Она берет два меню и провожает нас к столику на двоих рядом с камином.

— Самое романтичное место в ресторане, — шепчет она, подавая нам меню. — Веселитесь, ребята.

— Постараемся, — говорит Себастьян, быстро разворачивая свою салфетку.

Я не выпускаю сумку из рук.

— Она тебе нравится?

— Это же просто ридикюль, Кэрри, — говорит он.

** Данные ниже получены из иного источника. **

Paper: PMC12591104
Source: Rummagene, which extracts columns of genes from supplementary tables. Genes are given as human symbols even where the study used another organism, and not in the table's order.

Column: ADVS-12-e09733-s002.docx-4-Antibodies
Genes (11): ACTA2, FAP, FGF2, FGFR1, GAPDH, HEXB, KRT14, MMP1, PECAM1, THY1, VIM

Column: ADVS-12-e09733-s002.docx-5-Human_qRT-PCR_Primers
Genes (14): ACTA2, CXCL5, FGF2, FGFR1, FGFR2, FGFR3, FGFR4, HEXB, HGF, LMNA, MGP, MMP1, PDPN, VIM
Column: Table5.XLSX-附表3-Unnamed_180
Caption: Click here for additional data file
Genes (54): ALOX5, BACE1, BLK, BMP6, BTK, C4A, C5, CALCA, CASP10, CCN6, CCRL2, CD4, CDH11, CELA1, CLEC16A, CR1, CSF2RA, CTSG, CX3CR1, CXCL2, DEK, DHFR, EBP, HFE, HGD, HLA-DOA, IL12B, IL37, INS, IRAK1, JAM3, LRRK2, LTB, MAP3K8, MAPK12, MMP14, MUC1, NFKB1, NLRP12, NR3C1, PDE4B, PDE4D, PLA2G1B, PNP, PPP1CC, PRKCB, PSMB9, RASGRP1, SELL, SFTPD, SYVN1, TGFB3, TINAGL1, ZNF627

Column: Table5.XLSX-附表3-Unnamed_181
Caption: Click here for additional data file
Genes (53): APOH, BDKRB1, BDKRB2, BLK, BST1, BTK, C4B, CASP1, CASP10, CILP, CR1, CR2, CSF1R, CSF3, CTSG, CX3CL1, CXCL6, DDX39B, ENO1, ERAP1, ESRRA, FBN1, FRZB, GNAQ, HFE, HLA-DOA, HLA-DRB5, HSPB1, HTRA1, IL19, IL22RA1, IL32, INS, IRAK1, ITGA4, LTF, MAPK8, MUC1, NFKB1, OPRD1, PDE4D, PNP, PPP1CC, PSMB9, S1PR1, SFTPD, SIRT1, SRF, TF, TIMP2, TINAG, WAS, XDH

Column: Table5.XLSX-附表3-Unnamed_182
Caption: Click here for additional data file
Genes (53): ALOX5, ANXA1, ANXA5, BACE1, BMP6, C4A, C5, C5AR1, CASP1, CD19, CD36, CILP, CR2, CSF1R, CSF2RA, CSF3, CTSS, CXCL2, DDX25, DDX39B, DHODH, GZMB, HGD, HLA-A, IL12A, IL12B, IL16, IL18R1, INS, LTB, LTF, MAP3K8, MAPK12, MCL1, MUC1, NPSR1, PDE4D, PIWIL1, PRKCD, PSMB9, RAG2, SH2D1A, SIRT1, STAT1, SUPT20H, TF, TGFB2, TGFB3, TIMP2, TINAGL1, TSPO, VDR, XDH

Column: Table5.XLSX-附表3-Unnamed_183
Caption: Click here for additional data file
Genes (52): APOH, BMP6, BST1, CALCA, CD4, CELA1, CR1, CSF3, CTSG, CTSS, CX3CR1, DDX25, DEK, DHFR, FBN1, FOLR2, GZMB, HLA-A, HLA-DOA, HLA-DRB5, HTRA1, IL12B, IL19, IL22, IL32, ITGA4, LRRK2, LTB, LTF, MCL1, MICB, MMP14, MVK, NLRP12, NPSR1, OPRD1, PIWIL1, PIWIL2, PNP, PPP1CC, PRKCB, PTGDR, RAG2, RASGRP1, SRF, STAT1, TF, TGFB3, TIMP2, TINAG, TSPO, WAS

Column: Table5.XLSX-附表3-Unnamed_184
Caption: Click here for additional data file
Genes (51): ADORA3, AKR1B1, ALOX5, ANXA1, BST1, C4A, C4B, C5, CELA1, CILP, CR1, CSF1R, CX3CL1, CXCL6, DDX39B, DHODH, ELANE, ENO1, ERAP1, ESRRA, FBN1, HAS1, HLA-DRB5, HTRA1, IL18BP, IL18R1, IL1R2, IL33, INS, IRAK1, ITGA4, MAEL, MCL1, MMP14, MUC1, PDE4D, PIWIL1, PIWIL2, PRKCB, PRKCD, PSMB9, RAG2, ROCK2, SFTPD, STAT1, TGFB3, TLR9, TNFRSF13C, WAS, XDH, ZNF334

Column: Table5.XLSX-附表3-Unnamed_185
Caption: Click here for additional data file
Genes (52): AAK1, ANXA1, APOH, BDKRB1, BMP6, BST1, C4A, C5, C5AR1, CASP10, CCRL2, CSF3, CX3CR1, DEK, ENO1, FOLR2, G6PD, GAK, GZMB, HAS1, HLA-A, HMGCR, IL10RA, IL12A, IL16, IL19, IL22RA1, IL33, INS, JAM3, KLRK1, LECT2, LTB, LTF, MAPK12, MICB, NFKB1, PDE4B, PIWIL2, PRKCB, PRKCD, PSMB9, SH2D1A, SIRT1, SRF, STAT1, TDRD7, TFRC, TGFB2, TLR9, TSPO, VDR

Column: Table5.XLSX-附表3-Unnamed_186
Caption: Click here for additional data file
Genes (53): AKR1B1, ALOX5, ANXA1, APOH, BDKRB1, BDKRB2, BTK, C4B, C5AR1, CALCA, CASP1, CD4, CR1, CSF3, CTSB, CTSG, CX3CR1, CXCR4, CXCR5, DHODH, ELANE, ERAP1, G6PD, GAK, HLA-DRB5, ICOS, IL12A, IL12B, IL18BP, IL32, IL33, JAM3, LRRK2, LTBR, MAEL, MMP14, MVK, NFKB1, OPRD1, P2RX7, PDE4B, PLA2G1B, PNP, RAG2, ROCK2, SFTPD, SRF, SYVN1, TDRD7, TGFB2, TIMP2, TLR9, ZNF334

Column: Table5.XLSX-附表3-Unnamed_187
Caption: Click here for additional data file
Genes (51): AKR1B1, BDKRB1, BTK, BTLA, C4A, C5AR1, CARD8, CASP10, CD19, CD36, CD4, CELA1, CLEC16A, CTSG, CX3CL1, CX3CR1, DEK, DHODH, EBP, ENO1, ERAP1, GNAQ, HLA-A, HMGCR, IL10RA, IL16, IL1R2, IL33, INS, LTF, MCL1, MICB, MMP7, MUC1, NFKB1, PDE4D, PLB1, PNP, PPARA, PRKCD, RASGRP1, SGPL1, STAT1, SYVN1, TDRD1, TFRC, TGFB3, TNFSF12, VDR, WAS, ZNF627

Column: Table5.XLSX-附表3-Unnamed_188
Caption: Click here for additional data file
Genes (50): ADORA3, APOH, BST1, BTK, C4B, C5, C5AR1, CALCA, CASP1, CD4, CILP, CSF3, CTSB, CXCL6, CXCR4, DDX25, EBP, ELANE, ERAP1, FRZB, G6PD, GNAQ, HMGCR, HSPB1, HTRA1, ICOS, IL16, IL18R1, IL32, IRAK1, JAM3, KLRK1, LRRK2, LTF, MAP3K8, MICB, MMP14, MMP7, NLRP12, NPSR1, NR4A2, P2RX7, PLA2G1B, PRKCB, PSMB9, RAG2, SFTPD, SYVN1, TLR9, TSPO

Column: Table5.XLSX-附表3-Unnamed_189
Caption: Click here for additional data file
Genes (50): ANXA1, BDKRB2, BLK, BTK, BTLA, CARD8, CD36, CTSF, CTSG, CX3CL1, DHODH, ELANE, G6PD, GNAQ, GZMB, HGD, HLA-A, HSPB1, IL12A, IL16, IL18BP, IL19, IL22, IL33, IRAK1, ITGAM, LRRK2, LTBR, LTF, MUC1, NFKB1, P2RX7, PIK3CD, PIWIL1, PLB1, PPARA, PRKCB, PTGDR, ROCK2, SELL, SIRT1, SRF, STAT1, TAP2, TF, TFRC, TGFB2, TLR9, TXNRD1, XDH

— Это, Себастьян, не просто ридикюль. И потом, ты не должен называть сумку ридикюлем. Ридикюли существовали в семнадцатом веке. В то время люди использовали для взаиморасчета не бумажные деньги, а монеты, они их складывали в ридикюли, а те прятали среди одежды, чтобы их не украли. Сумка же предназначена не только для того, чтобы носить в ней деньги или другие вещи, это еще и модный аксессуар, и его должны все видеть. И потом, это не просто какая-то старая сумка. Она принадлежала моей маме…

Тут я умолкаю, его совершенно не интересует происхождение моей сумки. Эх, мужчины, думаю я, открывая меню.

— Мне все-таки больше нравится обладательница сумки, чем сама сумка, — говорит он.

— Спасибо.

Я все равно немного обижена на него.

— Что ты будешь?

Я думаю, что мы должны вести себя, как взрослые, раз уже пришли в такой модный ресторан, поэтому решаю подумать, прежде чем сделать выбор.

— Я еще не решила.

— Официант? — говорит он. — Будьте добры, два «Мартини». С оливками вместо украшения из цедры апельсина.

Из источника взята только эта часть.